(Goal of the exercise):
Please output the section of the listing below that opens with the line containing "SORCS1, UBC, VLDLR" and closes with the line containing "Column: 41598_2025_92757_MOESM1_ESM.xlsx-TableS2-Unnamed_31", exactly and with nothing else.

(Data for the task):

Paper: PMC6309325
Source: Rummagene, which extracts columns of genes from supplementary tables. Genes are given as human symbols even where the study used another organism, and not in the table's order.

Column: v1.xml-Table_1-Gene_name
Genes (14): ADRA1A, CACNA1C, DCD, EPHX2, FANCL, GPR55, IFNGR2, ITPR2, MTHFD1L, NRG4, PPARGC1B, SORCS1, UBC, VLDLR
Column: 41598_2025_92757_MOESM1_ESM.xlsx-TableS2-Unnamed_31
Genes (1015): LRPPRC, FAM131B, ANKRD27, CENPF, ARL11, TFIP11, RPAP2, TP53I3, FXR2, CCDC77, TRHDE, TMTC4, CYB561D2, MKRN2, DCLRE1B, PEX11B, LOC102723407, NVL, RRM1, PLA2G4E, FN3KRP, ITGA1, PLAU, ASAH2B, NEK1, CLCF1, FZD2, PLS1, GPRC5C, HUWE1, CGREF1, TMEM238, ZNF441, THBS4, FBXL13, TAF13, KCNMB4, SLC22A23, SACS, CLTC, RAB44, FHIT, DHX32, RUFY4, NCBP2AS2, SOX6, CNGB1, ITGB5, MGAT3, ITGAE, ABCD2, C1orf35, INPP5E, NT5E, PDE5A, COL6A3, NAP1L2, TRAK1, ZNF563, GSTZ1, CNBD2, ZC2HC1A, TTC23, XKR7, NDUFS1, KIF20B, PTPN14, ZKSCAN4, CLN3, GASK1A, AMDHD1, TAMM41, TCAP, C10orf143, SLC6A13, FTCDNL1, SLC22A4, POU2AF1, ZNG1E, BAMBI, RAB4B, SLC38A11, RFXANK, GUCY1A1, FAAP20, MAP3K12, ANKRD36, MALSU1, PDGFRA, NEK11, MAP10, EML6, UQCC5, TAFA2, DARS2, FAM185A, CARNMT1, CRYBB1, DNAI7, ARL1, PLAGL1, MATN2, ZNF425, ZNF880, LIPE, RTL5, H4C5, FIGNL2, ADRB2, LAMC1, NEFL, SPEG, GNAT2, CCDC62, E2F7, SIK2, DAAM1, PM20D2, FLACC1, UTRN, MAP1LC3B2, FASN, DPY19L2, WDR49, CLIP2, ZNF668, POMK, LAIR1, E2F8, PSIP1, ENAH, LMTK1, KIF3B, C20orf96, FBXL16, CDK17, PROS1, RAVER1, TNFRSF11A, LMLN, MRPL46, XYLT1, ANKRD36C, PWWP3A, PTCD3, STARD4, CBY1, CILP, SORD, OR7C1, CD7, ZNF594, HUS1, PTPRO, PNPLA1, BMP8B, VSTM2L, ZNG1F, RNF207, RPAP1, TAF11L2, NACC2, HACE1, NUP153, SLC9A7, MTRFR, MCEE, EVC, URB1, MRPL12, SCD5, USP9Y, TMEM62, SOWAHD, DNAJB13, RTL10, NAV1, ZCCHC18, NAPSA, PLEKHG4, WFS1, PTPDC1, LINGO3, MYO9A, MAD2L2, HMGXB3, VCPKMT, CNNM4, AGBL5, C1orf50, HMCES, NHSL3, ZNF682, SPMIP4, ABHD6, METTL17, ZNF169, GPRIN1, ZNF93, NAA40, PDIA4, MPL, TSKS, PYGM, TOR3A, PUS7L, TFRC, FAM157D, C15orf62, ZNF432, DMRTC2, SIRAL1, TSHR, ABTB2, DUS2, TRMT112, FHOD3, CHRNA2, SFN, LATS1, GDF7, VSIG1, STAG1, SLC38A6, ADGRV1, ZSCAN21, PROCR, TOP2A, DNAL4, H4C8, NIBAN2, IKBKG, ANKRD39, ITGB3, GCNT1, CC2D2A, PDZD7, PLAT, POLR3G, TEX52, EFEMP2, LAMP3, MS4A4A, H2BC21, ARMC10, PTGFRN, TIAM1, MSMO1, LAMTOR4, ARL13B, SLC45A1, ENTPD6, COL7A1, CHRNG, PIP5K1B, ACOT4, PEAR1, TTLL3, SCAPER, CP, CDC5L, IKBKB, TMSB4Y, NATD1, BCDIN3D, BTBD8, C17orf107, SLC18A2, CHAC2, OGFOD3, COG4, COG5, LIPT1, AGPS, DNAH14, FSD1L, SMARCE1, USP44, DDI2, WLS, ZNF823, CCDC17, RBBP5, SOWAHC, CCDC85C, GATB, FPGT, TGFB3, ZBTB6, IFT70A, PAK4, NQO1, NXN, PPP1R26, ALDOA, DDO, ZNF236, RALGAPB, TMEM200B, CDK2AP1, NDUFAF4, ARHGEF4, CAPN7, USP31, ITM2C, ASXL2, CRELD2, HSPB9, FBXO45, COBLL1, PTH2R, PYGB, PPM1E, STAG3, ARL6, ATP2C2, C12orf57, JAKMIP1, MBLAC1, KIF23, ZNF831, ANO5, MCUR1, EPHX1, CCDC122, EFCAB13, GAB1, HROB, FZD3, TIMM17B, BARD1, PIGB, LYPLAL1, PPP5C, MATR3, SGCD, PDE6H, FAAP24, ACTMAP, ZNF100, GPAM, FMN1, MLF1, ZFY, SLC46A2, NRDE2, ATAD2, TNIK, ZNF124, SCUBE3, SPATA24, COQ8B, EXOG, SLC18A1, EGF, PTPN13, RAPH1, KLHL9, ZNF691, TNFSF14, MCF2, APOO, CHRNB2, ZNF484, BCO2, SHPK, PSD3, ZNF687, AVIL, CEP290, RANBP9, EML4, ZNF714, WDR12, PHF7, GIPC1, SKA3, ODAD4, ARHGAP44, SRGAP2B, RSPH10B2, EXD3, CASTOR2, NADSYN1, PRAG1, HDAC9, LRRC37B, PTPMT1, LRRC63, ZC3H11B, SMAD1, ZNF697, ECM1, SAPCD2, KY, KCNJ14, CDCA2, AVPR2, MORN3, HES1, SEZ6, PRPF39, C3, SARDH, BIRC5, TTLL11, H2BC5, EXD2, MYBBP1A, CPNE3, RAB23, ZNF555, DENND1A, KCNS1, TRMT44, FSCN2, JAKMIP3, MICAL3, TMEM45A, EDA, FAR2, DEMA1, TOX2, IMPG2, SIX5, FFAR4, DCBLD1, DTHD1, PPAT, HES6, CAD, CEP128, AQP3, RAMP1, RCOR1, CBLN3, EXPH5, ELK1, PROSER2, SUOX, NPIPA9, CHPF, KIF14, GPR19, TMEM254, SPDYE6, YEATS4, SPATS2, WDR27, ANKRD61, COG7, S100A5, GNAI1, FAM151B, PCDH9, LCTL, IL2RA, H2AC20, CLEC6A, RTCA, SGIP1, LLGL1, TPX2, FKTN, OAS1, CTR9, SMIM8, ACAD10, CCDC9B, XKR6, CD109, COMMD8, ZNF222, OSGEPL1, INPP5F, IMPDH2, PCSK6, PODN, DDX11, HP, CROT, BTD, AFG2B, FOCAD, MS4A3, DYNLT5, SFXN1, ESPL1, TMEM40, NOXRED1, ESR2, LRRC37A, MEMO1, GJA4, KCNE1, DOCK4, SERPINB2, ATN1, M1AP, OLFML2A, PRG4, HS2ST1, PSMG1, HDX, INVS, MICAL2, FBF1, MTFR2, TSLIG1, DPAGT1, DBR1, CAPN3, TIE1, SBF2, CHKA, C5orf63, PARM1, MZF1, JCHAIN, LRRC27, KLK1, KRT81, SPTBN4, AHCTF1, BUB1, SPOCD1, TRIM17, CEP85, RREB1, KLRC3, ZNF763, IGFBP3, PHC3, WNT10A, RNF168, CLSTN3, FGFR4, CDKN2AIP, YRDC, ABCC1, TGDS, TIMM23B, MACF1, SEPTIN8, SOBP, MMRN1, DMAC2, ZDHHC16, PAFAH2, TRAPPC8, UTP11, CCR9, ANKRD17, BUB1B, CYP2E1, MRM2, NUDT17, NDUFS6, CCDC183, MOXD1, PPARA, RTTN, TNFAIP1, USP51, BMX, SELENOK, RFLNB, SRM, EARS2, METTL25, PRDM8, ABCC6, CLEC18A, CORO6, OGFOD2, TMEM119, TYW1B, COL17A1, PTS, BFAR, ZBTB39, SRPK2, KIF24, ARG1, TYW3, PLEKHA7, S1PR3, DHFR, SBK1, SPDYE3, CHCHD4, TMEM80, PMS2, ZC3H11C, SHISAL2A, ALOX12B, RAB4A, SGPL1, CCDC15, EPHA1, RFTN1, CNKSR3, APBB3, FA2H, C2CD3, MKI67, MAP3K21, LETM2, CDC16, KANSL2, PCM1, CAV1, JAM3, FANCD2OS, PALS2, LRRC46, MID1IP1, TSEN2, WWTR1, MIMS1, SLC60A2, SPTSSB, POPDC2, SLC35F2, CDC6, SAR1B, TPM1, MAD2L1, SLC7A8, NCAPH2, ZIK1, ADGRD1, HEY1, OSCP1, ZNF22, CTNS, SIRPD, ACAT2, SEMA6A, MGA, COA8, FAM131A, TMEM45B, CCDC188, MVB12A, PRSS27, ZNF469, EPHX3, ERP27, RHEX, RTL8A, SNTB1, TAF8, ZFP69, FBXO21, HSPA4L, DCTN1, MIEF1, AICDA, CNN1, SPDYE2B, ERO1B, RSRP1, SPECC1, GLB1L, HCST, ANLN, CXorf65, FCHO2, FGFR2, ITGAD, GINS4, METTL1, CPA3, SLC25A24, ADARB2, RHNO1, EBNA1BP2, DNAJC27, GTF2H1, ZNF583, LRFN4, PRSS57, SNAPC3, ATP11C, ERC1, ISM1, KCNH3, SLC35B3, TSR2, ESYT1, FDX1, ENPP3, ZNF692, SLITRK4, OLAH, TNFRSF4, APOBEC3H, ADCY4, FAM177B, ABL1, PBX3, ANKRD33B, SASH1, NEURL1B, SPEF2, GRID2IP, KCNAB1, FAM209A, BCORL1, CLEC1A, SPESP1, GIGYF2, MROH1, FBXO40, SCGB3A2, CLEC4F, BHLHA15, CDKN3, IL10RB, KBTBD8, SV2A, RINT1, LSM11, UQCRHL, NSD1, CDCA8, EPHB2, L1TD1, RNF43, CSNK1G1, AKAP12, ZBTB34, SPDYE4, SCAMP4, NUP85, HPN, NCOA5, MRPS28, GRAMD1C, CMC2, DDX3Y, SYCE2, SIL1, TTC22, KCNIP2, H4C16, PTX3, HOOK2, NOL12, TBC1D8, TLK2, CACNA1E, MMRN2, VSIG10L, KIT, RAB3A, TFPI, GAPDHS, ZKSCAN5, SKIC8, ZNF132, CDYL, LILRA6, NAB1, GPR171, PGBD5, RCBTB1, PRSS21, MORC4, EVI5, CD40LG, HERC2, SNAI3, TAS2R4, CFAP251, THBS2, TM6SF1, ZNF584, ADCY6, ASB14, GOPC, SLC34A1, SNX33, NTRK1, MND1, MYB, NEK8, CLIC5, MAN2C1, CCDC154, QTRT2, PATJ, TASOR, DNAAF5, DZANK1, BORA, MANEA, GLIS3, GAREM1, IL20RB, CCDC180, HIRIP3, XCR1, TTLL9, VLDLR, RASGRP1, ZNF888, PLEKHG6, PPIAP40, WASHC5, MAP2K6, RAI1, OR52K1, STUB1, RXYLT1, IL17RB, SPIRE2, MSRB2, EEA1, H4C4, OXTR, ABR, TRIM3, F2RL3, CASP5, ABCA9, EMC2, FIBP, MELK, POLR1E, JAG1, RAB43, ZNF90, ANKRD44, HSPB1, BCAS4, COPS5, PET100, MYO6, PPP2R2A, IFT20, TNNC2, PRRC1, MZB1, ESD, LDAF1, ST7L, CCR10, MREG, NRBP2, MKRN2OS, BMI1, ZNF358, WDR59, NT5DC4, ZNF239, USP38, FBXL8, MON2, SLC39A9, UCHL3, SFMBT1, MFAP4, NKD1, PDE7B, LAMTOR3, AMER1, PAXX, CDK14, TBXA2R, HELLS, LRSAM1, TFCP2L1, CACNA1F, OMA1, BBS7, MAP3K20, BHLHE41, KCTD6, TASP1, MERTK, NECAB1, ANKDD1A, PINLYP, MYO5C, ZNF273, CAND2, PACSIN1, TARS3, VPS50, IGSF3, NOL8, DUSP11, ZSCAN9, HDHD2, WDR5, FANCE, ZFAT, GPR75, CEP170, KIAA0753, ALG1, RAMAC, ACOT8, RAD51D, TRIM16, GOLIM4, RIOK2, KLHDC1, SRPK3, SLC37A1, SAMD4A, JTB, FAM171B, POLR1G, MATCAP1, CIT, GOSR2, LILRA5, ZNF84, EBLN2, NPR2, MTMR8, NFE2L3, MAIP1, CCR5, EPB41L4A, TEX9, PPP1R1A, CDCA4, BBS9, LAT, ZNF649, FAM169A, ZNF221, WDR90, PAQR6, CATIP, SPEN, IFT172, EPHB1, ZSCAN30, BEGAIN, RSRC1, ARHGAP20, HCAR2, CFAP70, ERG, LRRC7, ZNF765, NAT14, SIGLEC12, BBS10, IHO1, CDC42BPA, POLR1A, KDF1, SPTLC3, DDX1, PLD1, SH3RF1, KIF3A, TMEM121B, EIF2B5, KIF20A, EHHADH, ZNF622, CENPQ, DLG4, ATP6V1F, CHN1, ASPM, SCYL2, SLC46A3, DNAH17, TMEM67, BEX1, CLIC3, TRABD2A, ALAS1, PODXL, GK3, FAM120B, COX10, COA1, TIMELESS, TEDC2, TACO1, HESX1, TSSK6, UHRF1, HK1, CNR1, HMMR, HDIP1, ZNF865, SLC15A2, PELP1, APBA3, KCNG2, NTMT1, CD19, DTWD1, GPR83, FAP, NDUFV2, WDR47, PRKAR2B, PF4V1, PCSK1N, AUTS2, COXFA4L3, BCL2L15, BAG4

(Answer space):
Genes (14): ADRA1A, CACNA1C, DCD, EPHX2, FANCL, GPR55, IFNGR2, ITPR2, MTHFD1L, NRG4, PPARGC1B, SORCS1, UBC, VLDLR
Column: 41598_2025_92757_MOESM1_ESM.xlsx-TableS2-Unnamed_31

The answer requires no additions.